From the perspective of angle surgery further advances in our ability to image angle structures for example, Schlemm canal would assist in determining those unsuitable for trabeculotomy surgery.

In keeping with most rare diseases, particularly in children, there is the paucity of high quality evidence in childhood glaucoma surgery to guide clinicians. The limited data available from prospective trials fail to address issues such as: the procedure of choice to control IOP in glaucoma refractory to angle surgery—enhanced trabeculectomy or GDD? Is trabeculotomy–trabeculectomy superior to either trabeculotomy or trabeculectomy alone? Is MMC indicated in primary trabeculectomy surgery or only when the conjunctiva has been previously incised? What is the ideal MMC concentration and duration of exposure? Does previous diode laser increase the failure rate of subsequent surgery? When evaluating surgical techniques, a standaridised definition of success is required, which is lacking in childhood glaucoma and needs to take into account more than just the IOP control achieved.

The Childhood Glaucoma Research Network (CGRN) was established by glaucoma specialists and paediatric ophthalmologists with an interest in glaucoma in 2011 to address these unmet needs and subsequently improve the care of children with glaucoma. Its initial focus was on defining and classifying glaucoma, which was recently adopted by the WGA consensus on childhood glaucoma.2 The CGRN hopes eventually to perform multicentre clinical trials to evaluate and compare present techniques and in doing so answer the many questions, which largely retrospective studies and experience currently attempt to inform. As a prelude to this an internet-based international registry of new childhood glaucoma patients, the International Pilot Survey of Childhood Glaucoma, has been established to ascertain existing clinical practice.

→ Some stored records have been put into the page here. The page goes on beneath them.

Gene lists read by software from the paper's tables and supplementary files (Rummagene). Names were converted to human gene symbols, whatever the organism studied; row order is not kept.

Genes (29): ALX4, CCL19, CD24, CEMIP, CPEB1, DLX2, EZR, FZD2, GKN2, HRG, IL27, IRS2, KDM4B, LEF1, MMP1, MMP11, MMP13, NDRG2, NKX3-2, NTRK3, PAK5, PRKCQ, PTPRZ1, SCUBE2, SDC1, SIAH2, SIM2, VWCE, WT1
Column: mmc2.xlsx-Sheet1-id

Paper: PMC12857188
Paper: PMC10806268 (part 16 of 167)
Source: Rummagene, which extracts columns of genes from supplementary tables. Genes are given as human symbols even where the study used another organism, and not in the table's order.

Column: mmc5.xlsx-h_all_v2022_1_Hs_symbols-Unnamed_78
Paper: PMC10259007
Source: Rummagene, which extracts columns of genes from supplementary tables. Genes are given as human symbols even where the study used another organism, and not in the table's order.

Column: 12711_2023_Article_811.nxml--Phenotyping_group; 12711_2023_Article_811.pdf-7-Phenotyping_group
Caption: Average BW1 in batch B1 was 85.6 ± 1**2**  Mean and standard deviation of raw TLE (rTLE) in the acute hyperthermia phenotyping groups in batch B1G1G2G3G4G5G6G7
Genes (6): BAG6, C6orf47, CLIC1, GPANK1, MSH5, PRB3
Paper: PMC8283811 (part 2 of 4)
Source: Rummagene, which extracts columns of genes from supplementary tables. Genes are given as human symbols even where the study used another organism, and not in the table's order.

Column: Table_1.xlsx-A5SS_MATS_JC-GeneID
Caption: of alternative splicing in T24 U11-KI and T24 U11-KO cell lines are presented in **Supplementary Materials**  Click here for additional data file
Paper: PMC6167373
Gene lists read by software from the paper's tables and supplementary files (Rummagene). Names were converted to human gene symbols, whatever the organism studied; row order is not kept.

Column: 41389_2018_88_MOESM2_ESM.docx-0-Gene
Caption: displayed statistical significance (HR = 2.988, 95% CI = 1.512–5.903, p = 0.002; Table **S2**)  SUPPLEMENTAL Tables 1-3
Genes (15): ALCAM, SNAI2, GAPDH, CTNNB1, NANOG, VIM, PROM1, FIBP, SMAD2, CD44, SOX2, POU5F1, ITGB1, CCND1, TWIST1

Column: 41389_2018_88_MOESM2_ESM.docx-2-Symbol
Caption: displayed statistical significance (HR = 2.988, 95% CI = 1.512–5.903, p = 0.002; Table **S2**)  SUPPLEMENTAL Tables 1-3
Genes (10): CD44, POU5F1, SOX2, NANOG, ITGB1, EPCAM, VIM, SNAI2, SMAD2, TWIST1
Paper: PMC6125373
Source: Rummagene, which extracts columns of genes from supplementary tables. Genes are given as human symbols even where the study used another organism, and not in the table's order.

Column: Table_1.DOCX-0-Gene_Symbol
Caption: and skeletal muscle assigned the patient to mitochondrial haplogroup X2b and detected the homoplasmic m.8393C>T/p.Pro**1**  List of variants of uncertain significance with MAF < 0.01 detected in the proband using Mito-chip  Click here for additional data file
Genes (11): ACAD10, CCT7, COQ8B, CPS1, FDXR, GRSF1, MIMS2, MIPEP, RHOT2, SLC37A4, TOP1MT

A neglected field within childhood glaucoma is the study of the impact of the diagnosis and surgery on the child’s quality of life and that of the caregivers. Evidence is sparse but it suggests the impact of childhood glaucoma is significant throughout the child’s life both at home and school.137 Furthermore, the emotional and psychological burden of caregivers of patients with childhood glaucoma is thought to be considerable.138 Recognition of the importance of the measuring the impact of illness, disability, and treatment from the patient’s perspective has resulted in development and evaluation of Patient-Reported Outcome Measures and Patient-Reported Experience Measures for use within paediatric ophthalmology.139 However, there is a paucity of vision-specific instruments. Hopefully, the fact that patient-led assessment of the impact of disease has developed a high profile in health service planning and policy in some countries will result in more funding for this research.140

Conclusion

Childhood glaucoma is recognised to be one of the most challenging diseases in the field of glaucoma, and this is especially so for its surgical management because of the potential for failure and complications. Over the past 70 years, a number of operations have been introduced to manage childhood glaucoma, most of which have stood the test of time but others have still to prove themselves. Internationally, there is a diverse approach to childhood glaucoma that largely reflects the diverse nature of the conditions, which cause it, the challenges of controlling the disease and the absence of controlled trials to inform decision-making. The 21st century prognosis for childhood glaucoma has improved significantly since the days when angle surgery was first introduced but the challenge for those who look after these children still remains, as it always has, to increase surgical success rates and reduce complications, and thereby keep these children seeing for as long as possible.